GOAL OF THE EXERCISE
Please repeat the lines below exactly. Begin with the line containing "Target: TRIM63" and go on through the line containing "- RPS27A+UBE2E2 complex".

DATA SUPPLIED
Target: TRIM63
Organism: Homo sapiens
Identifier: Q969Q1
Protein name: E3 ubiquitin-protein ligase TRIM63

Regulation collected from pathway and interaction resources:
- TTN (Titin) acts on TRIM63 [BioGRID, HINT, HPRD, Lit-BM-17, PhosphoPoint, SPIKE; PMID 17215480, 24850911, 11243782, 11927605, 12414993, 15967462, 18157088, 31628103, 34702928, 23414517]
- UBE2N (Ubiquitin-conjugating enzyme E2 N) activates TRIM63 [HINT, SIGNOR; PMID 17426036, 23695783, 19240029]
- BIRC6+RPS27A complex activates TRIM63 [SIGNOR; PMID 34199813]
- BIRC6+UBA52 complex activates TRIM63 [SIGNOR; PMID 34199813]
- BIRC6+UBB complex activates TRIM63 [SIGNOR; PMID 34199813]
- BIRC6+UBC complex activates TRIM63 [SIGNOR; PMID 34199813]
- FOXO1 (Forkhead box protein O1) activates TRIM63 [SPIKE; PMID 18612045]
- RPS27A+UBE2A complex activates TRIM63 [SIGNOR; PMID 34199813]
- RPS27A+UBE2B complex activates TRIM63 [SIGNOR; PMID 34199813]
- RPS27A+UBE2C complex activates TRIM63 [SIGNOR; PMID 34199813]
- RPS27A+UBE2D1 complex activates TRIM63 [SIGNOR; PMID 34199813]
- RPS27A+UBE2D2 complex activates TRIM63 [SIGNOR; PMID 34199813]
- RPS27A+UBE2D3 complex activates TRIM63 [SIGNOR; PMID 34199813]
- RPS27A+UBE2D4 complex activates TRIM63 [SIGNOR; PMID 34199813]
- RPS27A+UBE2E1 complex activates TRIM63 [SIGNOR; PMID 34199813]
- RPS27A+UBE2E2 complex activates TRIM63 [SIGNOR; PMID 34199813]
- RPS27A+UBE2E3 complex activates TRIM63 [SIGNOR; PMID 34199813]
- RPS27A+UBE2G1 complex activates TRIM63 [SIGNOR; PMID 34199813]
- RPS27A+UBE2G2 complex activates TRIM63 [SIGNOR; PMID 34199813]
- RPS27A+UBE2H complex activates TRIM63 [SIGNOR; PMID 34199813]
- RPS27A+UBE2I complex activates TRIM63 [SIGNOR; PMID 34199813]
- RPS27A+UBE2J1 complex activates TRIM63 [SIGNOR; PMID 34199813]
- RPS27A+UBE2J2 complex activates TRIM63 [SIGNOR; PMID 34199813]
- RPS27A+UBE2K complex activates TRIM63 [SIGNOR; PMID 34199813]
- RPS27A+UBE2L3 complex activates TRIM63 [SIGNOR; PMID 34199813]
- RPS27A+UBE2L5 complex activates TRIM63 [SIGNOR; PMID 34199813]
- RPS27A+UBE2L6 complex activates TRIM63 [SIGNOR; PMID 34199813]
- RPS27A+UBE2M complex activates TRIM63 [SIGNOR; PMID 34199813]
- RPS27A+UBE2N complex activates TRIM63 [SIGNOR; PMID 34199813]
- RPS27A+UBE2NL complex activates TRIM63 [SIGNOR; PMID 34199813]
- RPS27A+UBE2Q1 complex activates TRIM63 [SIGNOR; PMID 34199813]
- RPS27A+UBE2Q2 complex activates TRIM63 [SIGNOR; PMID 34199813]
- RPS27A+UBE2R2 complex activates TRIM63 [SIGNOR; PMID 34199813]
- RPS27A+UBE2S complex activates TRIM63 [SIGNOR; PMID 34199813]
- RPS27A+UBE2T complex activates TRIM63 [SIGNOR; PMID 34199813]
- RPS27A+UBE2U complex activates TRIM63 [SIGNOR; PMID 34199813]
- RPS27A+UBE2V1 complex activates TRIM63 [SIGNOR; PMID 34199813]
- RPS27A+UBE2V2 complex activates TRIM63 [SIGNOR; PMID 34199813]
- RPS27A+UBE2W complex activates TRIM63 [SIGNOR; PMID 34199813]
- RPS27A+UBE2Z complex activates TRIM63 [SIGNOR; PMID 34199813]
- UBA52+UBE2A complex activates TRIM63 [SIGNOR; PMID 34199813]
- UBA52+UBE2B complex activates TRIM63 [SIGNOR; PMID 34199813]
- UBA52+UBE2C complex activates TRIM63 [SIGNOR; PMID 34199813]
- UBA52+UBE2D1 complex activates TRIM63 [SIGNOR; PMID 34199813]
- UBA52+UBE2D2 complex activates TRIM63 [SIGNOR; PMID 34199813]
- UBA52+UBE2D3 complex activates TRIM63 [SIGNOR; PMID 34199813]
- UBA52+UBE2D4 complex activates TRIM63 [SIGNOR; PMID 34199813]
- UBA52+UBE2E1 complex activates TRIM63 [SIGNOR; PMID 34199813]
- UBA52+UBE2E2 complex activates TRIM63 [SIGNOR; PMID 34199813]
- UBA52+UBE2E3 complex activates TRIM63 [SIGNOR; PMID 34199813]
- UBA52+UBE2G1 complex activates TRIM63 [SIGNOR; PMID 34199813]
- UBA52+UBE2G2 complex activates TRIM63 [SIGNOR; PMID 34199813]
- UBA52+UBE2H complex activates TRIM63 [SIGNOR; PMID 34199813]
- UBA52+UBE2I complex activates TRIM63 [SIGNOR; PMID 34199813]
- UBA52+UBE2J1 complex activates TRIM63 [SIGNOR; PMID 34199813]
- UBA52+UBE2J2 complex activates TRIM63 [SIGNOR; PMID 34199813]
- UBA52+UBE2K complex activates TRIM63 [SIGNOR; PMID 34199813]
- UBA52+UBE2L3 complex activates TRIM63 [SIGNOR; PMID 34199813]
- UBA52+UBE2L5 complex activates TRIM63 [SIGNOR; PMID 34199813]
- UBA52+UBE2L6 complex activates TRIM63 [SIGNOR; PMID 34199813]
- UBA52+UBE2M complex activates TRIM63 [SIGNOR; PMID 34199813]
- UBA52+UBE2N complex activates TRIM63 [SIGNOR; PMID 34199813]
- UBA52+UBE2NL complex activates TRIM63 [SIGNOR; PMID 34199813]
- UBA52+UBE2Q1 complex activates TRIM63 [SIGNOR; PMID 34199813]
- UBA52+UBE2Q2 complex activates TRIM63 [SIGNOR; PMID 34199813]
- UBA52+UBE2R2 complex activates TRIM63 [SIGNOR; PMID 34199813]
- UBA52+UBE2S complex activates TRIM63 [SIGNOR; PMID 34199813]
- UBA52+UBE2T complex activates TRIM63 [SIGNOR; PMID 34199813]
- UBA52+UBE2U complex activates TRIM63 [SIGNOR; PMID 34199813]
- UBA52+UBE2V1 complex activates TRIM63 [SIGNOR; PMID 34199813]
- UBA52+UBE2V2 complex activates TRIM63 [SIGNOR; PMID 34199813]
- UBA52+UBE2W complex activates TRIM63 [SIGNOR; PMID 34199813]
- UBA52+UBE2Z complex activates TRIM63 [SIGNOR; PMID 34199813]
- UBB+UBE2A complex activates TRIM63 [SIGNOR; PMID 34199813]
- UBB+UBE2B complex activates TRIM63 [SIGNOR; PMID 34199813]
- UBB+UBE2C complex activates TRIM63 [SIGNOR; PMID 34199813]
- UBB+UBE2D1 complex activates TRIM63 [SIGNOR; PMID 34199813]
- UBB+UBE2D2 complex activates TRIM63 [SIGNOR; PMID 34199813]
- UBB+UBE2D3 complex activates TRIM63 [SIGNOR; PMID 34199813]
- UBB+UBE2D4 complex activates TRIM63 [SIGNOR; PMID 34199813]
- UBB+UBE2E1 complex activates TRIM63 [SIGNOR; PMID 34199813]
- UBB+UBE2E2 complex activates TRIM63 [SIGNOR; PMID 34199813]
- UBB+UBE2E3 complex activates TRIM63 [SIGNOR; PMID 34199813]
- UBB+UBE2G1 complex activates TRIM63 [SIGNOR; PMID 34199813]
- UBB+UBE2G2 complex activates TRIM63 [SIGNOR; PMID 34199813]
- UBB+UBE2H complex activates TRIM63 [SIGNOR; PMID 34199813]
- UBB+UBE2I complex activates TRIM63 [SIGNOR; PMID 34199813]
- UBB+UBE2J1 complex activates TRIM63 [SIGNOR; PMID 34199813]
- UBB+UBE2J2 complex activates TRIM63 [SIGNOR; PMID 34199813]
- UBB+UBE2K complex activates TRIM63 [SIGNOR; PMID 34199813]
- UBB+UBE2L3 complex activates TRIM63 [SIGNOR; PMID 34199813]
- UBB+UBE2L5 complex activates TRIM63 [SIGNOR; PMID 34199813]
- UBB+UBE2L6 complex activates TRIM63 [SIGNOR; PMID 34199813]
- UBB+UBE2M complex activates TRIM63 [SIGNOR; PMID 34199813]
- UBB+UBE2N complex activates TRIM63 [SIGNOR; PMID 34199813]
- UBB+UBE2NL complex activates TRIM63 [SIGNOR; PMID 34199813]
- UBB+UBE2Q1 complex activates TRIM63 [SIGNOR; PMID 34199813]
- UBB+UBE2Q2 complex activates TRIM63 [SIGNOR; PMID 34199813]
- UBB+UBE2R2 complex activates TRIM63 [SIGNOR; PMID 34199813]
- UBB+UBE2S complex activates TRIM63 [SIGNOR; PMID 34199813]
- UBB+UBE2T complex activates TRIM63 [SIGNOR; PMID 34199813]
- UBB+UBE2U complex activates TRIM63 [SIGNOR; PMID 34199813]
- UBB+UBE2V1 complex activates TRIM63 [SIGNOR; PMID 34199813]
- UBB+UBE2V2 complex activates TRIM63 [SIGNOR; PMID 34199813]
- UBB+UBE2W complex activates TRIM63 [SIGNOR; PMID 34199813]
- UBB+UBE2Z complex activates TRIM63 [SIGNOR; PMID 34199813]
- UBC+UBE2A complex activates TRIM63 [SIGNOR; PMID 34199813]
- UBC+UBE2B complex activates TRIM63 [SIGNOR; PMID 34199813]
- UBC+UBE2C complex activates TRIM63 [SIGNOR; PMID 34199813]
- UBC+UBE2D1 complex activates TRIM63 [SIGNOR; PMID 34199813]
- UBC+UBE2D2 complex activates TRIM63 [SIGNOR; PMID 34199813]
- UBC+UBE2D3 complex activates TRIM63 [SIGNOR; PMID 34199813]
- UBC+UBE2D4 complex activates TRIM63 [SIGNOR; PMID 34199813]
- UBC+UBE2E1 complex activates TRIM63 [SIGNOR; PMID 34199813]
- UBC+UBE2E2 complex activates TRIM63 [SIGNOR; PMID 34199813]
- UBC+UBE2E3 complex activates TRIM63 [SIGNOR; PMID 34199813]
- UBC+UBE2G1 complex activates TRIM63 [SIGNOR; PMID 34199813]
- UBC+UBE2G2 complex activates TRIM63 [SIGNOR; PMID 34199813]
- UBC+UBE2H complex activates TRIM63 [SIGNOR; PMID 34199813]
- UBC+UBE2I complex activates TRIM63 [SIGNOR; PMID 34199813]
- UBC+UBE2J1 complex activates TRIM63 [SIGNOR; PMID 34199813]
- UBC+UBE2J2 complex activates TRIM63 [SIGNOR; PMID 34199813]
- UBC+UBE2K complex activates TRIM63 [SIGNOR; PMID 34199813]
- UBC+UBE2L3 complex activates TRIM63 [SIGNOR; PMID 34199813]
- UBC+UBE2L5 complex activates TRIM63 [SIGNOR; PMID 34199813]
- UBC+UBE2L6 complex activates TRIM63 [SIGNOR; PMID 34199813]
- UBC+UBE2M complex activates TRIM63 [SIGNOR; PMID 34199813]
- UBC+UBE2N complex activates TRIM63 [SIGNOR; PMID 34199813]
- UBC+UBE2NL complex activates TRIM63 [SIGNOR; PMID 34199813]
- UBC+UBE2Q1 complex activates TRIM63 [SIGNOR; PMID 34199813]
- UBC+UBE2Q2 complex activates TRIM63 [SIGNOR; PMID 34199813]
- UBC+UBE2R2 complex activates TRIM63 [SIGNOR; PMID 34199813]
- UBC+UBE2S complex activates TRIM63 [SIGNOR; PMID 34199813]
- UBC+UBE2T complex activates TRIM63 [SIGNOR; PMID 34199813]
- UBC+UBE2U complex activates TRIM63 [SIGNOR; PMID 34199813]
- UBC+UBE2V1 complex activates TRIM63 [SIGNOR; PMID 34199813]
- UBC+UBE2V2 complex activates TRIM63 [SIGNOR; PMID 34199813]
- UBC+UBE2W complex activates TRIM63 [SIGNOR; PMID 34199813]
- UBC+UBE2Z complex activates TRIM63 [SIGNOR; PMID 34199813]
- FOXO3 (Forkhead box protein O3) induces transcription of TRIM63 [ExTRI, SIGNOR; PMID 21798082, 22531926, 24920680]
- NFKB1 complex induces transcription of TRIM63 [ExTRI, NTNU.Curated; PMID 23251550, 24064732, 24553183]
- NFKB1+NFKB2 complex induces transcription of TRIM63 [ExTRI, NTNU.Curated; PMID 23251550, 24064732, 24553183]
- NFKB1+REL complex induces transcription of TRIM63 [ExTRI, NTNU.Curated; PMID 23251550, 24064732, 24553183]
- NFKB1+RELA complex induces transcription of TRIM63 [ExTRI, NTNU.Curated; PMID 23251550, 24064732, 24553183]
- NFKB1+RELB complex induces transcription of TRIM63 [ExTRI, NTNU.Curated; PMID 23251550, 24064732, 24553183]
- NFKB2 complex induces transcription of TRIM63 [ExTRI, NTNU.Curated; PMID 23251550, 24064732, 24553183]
...
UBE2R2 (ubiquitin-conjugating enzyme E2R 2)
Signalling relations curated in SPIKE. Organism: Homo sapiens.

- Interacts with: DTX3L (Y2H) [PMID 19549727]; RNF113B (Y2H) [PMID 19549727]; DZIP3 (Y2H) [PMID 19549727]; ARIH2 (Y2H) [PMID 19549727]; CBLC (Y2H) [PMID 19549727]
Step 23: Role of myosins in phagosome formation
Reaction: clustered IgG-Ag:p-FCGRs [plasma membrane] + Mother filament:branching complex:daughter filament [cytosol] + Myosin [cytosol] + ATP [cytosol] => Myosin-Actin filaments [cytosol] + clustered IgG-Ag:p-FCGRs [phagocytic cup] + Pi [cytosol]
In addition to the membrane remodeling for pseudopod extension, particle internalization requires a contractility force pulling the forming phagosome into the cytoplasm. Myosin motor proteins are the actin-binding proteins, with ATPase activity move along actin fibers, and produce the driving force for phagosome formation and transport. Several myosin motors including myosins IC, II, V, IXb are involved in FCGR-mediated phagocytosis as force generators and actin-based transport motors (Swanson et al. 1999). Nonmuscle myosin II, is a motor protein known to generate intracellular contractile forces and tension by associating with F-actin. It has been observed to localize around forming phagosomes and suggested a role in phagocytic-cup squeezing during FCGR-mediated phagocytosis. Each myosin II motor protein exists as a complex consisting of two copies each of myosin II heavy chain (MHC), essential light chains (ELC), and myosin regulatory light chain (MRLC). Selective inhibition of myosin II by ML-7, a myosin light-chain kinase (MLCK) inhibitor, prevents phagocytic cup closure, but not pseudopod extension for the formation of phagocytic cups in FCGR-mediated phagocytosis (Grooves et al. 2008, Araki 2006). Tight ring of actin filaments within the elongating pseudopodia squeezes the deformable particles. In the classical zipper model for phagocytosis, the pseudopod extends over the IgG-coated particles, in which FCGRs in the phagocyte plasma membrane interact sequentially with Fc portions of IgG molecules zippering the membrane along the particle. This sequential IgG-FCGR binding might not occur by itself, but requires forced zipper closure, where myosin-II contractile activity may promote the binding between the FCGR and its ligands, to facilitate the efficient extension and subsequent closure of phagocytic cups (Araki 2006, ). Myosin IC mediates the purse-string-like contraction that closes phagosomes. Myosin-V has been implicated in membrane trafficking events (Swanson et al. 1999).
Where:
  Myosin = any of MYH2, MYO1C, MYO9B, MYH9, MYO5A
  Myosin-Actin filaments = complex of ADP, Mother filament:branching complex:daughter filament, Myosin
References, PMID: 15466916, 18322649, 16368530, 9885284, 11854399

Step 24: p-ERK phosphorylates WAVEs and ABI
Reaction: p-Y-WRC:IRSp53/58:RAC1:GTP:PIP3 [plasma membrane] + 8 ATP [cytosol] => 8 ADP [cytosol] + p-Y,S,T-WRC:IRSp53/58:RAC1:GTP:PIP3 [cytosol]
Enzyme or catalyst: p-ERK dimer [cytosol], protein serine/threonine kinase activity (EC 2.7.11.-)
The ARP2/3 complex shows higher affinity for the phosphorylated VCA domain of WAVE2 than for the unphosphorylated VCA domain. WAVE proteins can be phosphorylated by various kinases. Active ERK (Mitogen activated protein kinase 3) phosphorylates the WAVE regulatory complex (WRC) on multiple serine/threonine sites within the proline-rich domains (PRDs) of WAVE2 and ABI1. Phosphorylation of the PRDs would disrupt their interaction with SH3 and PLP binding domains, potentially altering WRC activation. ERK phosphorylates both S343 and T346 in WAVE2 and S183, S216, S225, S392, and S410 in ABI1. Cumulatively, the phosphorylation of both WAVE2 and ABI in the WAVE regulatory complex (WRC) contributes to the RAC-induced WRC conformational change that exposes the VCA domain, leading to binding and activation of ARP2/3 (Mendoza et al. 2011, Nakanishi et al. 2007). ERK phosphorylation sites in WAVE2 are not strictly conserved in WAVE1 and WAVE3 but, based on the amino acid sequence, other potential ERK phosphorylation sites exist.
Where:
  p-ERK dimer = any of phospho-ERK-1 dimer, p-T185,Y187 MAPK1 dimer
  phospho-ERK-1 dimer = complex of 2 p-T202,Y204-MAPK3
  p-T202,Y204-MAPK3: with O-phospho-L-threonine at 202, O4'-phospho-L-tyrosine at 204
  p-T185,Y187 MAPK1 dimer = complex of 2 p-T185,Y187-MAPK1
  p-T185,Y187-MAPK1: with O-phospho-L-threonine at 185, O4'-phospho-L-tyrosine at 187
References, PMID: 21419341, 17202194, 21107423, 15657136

ANSWER SPACE
Target: TRIM63
Organism: Homo sapiens
Identifier: Q969Q1
Protein name: E3 ubiquitin-protein ligase TRIM63

Regulation collected from pathway and interaction resources:
- TTN (Titin) acts on TRIM63 [BioGRID, HINT, HPRD, Lit-BM-17, PhosphoPoint, SPIKE; PMID 17215480, 24850911, 11243782, 11927605, 12414993, 15967462, 18157088, 31628103, 34702928, 23414517]
- UBE2N (Ubiquitin-conjugating enzyme E2 N) activates TRIM63 [HINT, SIGNOR; PMID 17426036, 23695783, 19240029]
- BIRC6+RPS27A complex activates TRIM63 [SIGNOR; PMID 34199813]
- BIRC6+UBA52 complex activates TRIM63 [SIGNOR; PMID 34199813]
- BIRC6+UBB complex activates TRIM63 [SIGNOR; PMID 34199813]
- BIRC6+UBC complex activates TRIM63 [SIGNOR; PMID 34199813]
- FOXO1 (Forkhead box protein O1) activates TRIM63 [SPIKE; PMID 18612045]
- RPS27A+UBE2A complex activates TRIM63 [SIGNOR; PMID 34199813]
- RPS27A+UBE2B complex activates TRIM63 [SIGNOR; PMID 34199813]
- RPS27A+UBE2C complex activates TRIM63 [SIGNOR; PMID 34199813]
- RPS27A+UBE2D1 complex activates TRIM63 [SIGNOR; PMID 34199813]
- RPS27A+UBE2D2 complex activates TRIM63 [SIGNOR; PMID 34199813]
- RPS27A+UBE2D3 complex activates TRIM63 [SIGNOR; PMID 34199813]
- RPS27A+UBE2D4 complex activates TRIM63 [SIGNOR; PMID 34199813]
- RPS27A+UBE2E1 complex activates TRIM63 [SIGNOR; PMID 34199813]
- RPS27A+UBE2E2 complex activates TRIM63 [SIGNOR; PMID 34199813]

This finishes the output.